EXTRACTED INFORMATION »
42. 5-phosphoribosylamine:diphosphate phospho-alpha-D-ribosyltransferase (glutamate-amidating), EC 2.4.2.14
   Diphosphate, Pyrophosphate + Glutamate + 5-phospho-beta-D-ribosylaminium + 0.00647583 prot_G01197 → H2O, water + Glutamine + 5-Phosphoribosyl 1-pyrophosphate  (chloroplast)
   Genes: ATTul_0_4G46350

43. 5-phosphoribosylamine:diphosphate phospho-alpha-D-ribosyltransferase (glutamate-amidating) (reversible), EC 2.4.2.14
   H2O, water + Glutamine + 5-Phosphoribosyl 1-pyrophosphate + 0.00647583 prot_G01197 → Diphosphate, Pyrophosphate + Glutamate + 5-phospho-beta-D-ribosylaminium  (chloroplast)
   Genes: ATTul_0_4G46350

44. xanthosine-5'-phosphate:L-glutamine amido-ligase (AMP-forming), EC 6.3.5.2
   H2O, water + Adenosine 5-triphosphate + Glutamine + Xanthosine 5'-phosphate + 0.447474 prot_standard → Adenosine 5-monophosphate + Diphosphate, Pyrophosphate + Glutamate + 2 H+, proton + GMP  (chloroplast)
   Note: Evidence and GPR from Uniprot or BRENDA

45. 1-(5-phospho-D-ribosyl)-5-amino-4-imidazolecarboxylate carboxy-lyase, EC 4.1.1.21
   H+, proton + 5-amino-1-(5-phosphonato-D-ribosyl)imidazolium-4-carboxylate + 0.209747 prot_G00468 → 5-Aminoimidazole ribonucleotide + CO2, carbon dioxide  (chloroplast)
   Genes: ATTul_0_2G36560

46. 1-(5-phospho-D-ribosyl)-5-amino-4-imidazolecarboxylate carboxy-lyase (reversible), EC 4.1.1.21
   5-Aminoimidazole ribonucleotide + CO2, carbon dioxide + 0.209747 prot_G00468 → H+, proton + 5-amino-1-(5-phosphonato-D-ribosyl)imidazolium-4-carboxylate  (chloroplast)
   Genes: ATTul_0_2G36560

47. rxn01375, EC 3.6.1.21
   H2O, water + ADP-ribose + 1.50063 prot_Q9SZ63 → Adenosine 5-monophosphate + 2 H+, proton + alpha-D-Ribose 1-phosphate  (chloroplast)
   Genes: At4g11980
   Note: Imported from aragem model, gpr from Uniprot

48. xanthosine-5'-phosphate:ammonia ligase (AMP-forming), EC 6.3.5.2
   Adenosine 5-triphosphate + Xanthosine 5'-phosphate + Ammonia + 0.447474 prot_standard → Adenosine 5-monophosphate + Diphosphate, Pyrophosphate + 2 H+, proton + GMP  (chloroplast)
   Note: Evidence and GPR from Uniprot or BRENDA

49. ATP:dADP phosphotransferase, EC 2.7.4.6
   Adenosine 5-triphosphate + dADP + 0.00284732 prot_G01488 → Adenosine 5-diphosphate + dATP  (chloroplast)
   Genes: ATTul_0_5G61530

50. ATP:GTP 3'-diphosphotransferase, EC 2.7.6.5
   Adenosine 5-triphosphate + Guanosine triphosphate + 0.174355 prot_Q9SYH1 → Adenosine 5-monophosphate + Guanosine 3'-diphosphate 5'-triphosphate  (chloroplast)
   Genes: At1g54130
   Note: Imported from aragem model, gpr from Uniprot

51. ATP:GTP 3'-diphosphotransferase, EC 2.7.6.5
   Adenosine 5-triphosphate + Guanosine triphosphate + 0.172887 prot_Q9LVJ3 → Adenosine 5-monophosphate + Guanosine 3'-diphosphate 5'-triphosphate  (chloroplast)
   Genes: At3g14050
   Note: Imported from aragem model, gpr from Uniprot

52. ATP:GTP 3'-diphosphotransferase, EC 2.7.6.5
   Adenosine 5-triphosphate + Guanosine triphosphate + 0.145621 prot_Q84R11 → Adenosine 5-monophosphate + Guanosine 3'-diphosphate 5'-triphosphate  (chloroplast)
   Genes: At3g17470
   Note: Imported from aragem model, gpr from Uniprot

53. ATP:GTP 3'-diphosphotransferase, EC 2.7.6.5
   Adenosine 5-triphosphate + Guanosine triphosphate + 0.215857 prot_F4JHA2 → Adenosine 5-monophosphate + Guanosine 3'-diphosphate 5'-triphosphate  (chloroplast)
   Genes: At4g02260
   Note: Imported from aragem model, gpr from Uniprot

EXERCISE BRIEF » From the data above, extract every line in its exact form.

OUTPUT OF THE EXERCISE »
42. 5-phosphoribosylamine:diphosphate phospho-alpha-D-ribosyltransferase (glutamate-amidating), EC 2.4.2.14
   Diphosphate, Pyrophosphate + Glutamate + 5-phospho-beta-D-ribosylaminium + 0.00647583 prot_G01197 → H2O, water + Glutamine + 5-Phosphoribosyl 1-pyrophosphate  (chloroplast)
   Genes: ATTul_0_4G46350

43. 5-phosphoribosylamine:diphosphate phospho-alpha-D-ribosyltransferase (glutamate-amidating) (reversible), EC 2.4.2.14
   H2O, water + Glutamine + 5-Phosphoribosyl 1-pyrophosphate + 0.00647583 prot_G01197 → Diphosphate, Pyrophosphate + Glutamate + 5-phospho-beta-D-ribosylaminium  (chloroplast)
   Genes: ATTul_0_4G46350

44. xanthosine-5'-phosphate:L-glutamine amido-ligase (AMP-forming), EC 6.3.5.2
   H2O, water + Adenosine 5-triphosphate + Glutamine + Xanthosine 5'-phosphate + 0.447474 prot_standard → Adenosine 5-monophosphate + Diphosphate, Pyrophosphate + Glutamate + 2 H+, proton + GMP  (chloroplast)
   Note: Evidence and GPR from Uniprot or BRENDA

45. 1-(5-phospho-D-ribosyl)-5-amino-4-imidazolecarboxylate carboxy-lyase, EC 4.1.1.21
   H+, proton + 5-amino-1-(5-phosphonato-D-ribosyl)imidazolium-4-carboxylate + 0.209747 prot_G00468 → 5-Aminoimidazole ribonucleotide + CO2, carbon dioxide  (chloroplast)
   Genes: ATTul_0_2G36560

46. 1-(5-phospho-D-ribosyl)-5-amino-4-imidazolecarboxylate carboxy-lyase (reversible), EC 4.1.1.21
   5-Aminoimidazole ribonucleotide + CO2, carbon dioxide + 0.209747 prot_G00468 → H+, proton + 5-amino-1-(5-phosphonato-D-ribosyl)imidazolium-4-carboxylate  (chloroplast)
   Genes: ATTul_0_2G36560

47. rxn01375, EC 3.6.1.21
   H2O, water + ADP-ribose + 1.50063 prot_Q9SZ63 → Adenosine 5-monophosphate + 2 H+, proton + alpha-D-Ribose 1-phosphate  (chloroplast)
   Genes: At4g11980
   Note: Imported from aragem model, gpr from Uniprot

48. xanthosine-5'-phosphate:ammonia ligase (AMP-forming), EC 6.3.5.2
   Adenosine 5-triphosphate + Xanthosine 5'-phosphate + Ammonia + 0.447474 prot_standard → Adenosine 5-monophosphate + Diphosphate, Pyrophosphate + 2 H+, proton + GMP  (chloroplast)
   Note: Evidence and GPR from Uniprot or BRENDA

49. ATP:dADP phosphotransferase, EC 2.7.4.6
   Adenosine 5-triphosphate + dADP + 0.00284732 prot_G01488 → Adenosine 5-diphosphate + dATP  (chloroplast)
   Genes: ATTul_0_5G61530

50. ATP:GTP 3'-diphosphotransferase, EC 2.7.6.5
   Adenosine 5-triphosphate + Guanosine triphosphate + 0.174355 prot_Q9SYH1 → Adenosine 5-monophosphate + Guanosine 3'-diphosphate 5'-triphosphate  (chloroplast)
   Genes: At1g54130
   Note: Imported from aragem model, gpr from Uniprot

51. ATP:GTP 3'-diphosphotransferase, EC 2.7.6.5
   Adenosine 5-triphosphate + Guanosine triphosphate + 0.172887 prot_Q9LVJ3 → Adenosine 5-monophosphate + Guanosine 3'-diphosphate 5'-triphosphate  (chloroplast)
   Genes: At3g14050
   Note: Imported from aragem model, gpr from Uniprot

52. ATP:GTP 3'-diphosphotransferase, EC 2.7.6.5
   Adenosine 5-triphosphate + Guanosine triphosphate + 0.145621 prot_Q84R11 → Adenosine 5-monophosphate + Guanosine 3'-diphosphate 5'-triphosphate  (chloroplast)
   Genes: At3g17470
   Note: Imported from aragem model, gpr from Uniprot

53. ATP:GTP 3'-diphosphotransferase, EC 2.7.6.5
   Adenosine 5-triphosphate + Guanosine triphosphate + 0.215857 prot_F4JHA2 → Adenosine 5-monophosphate + Guanosine 3'-diphosphate 5'-triphosphate  (chloroplast)
   Genes: At4g02260
   Note: Imported from aragem model, gpr from Uniprot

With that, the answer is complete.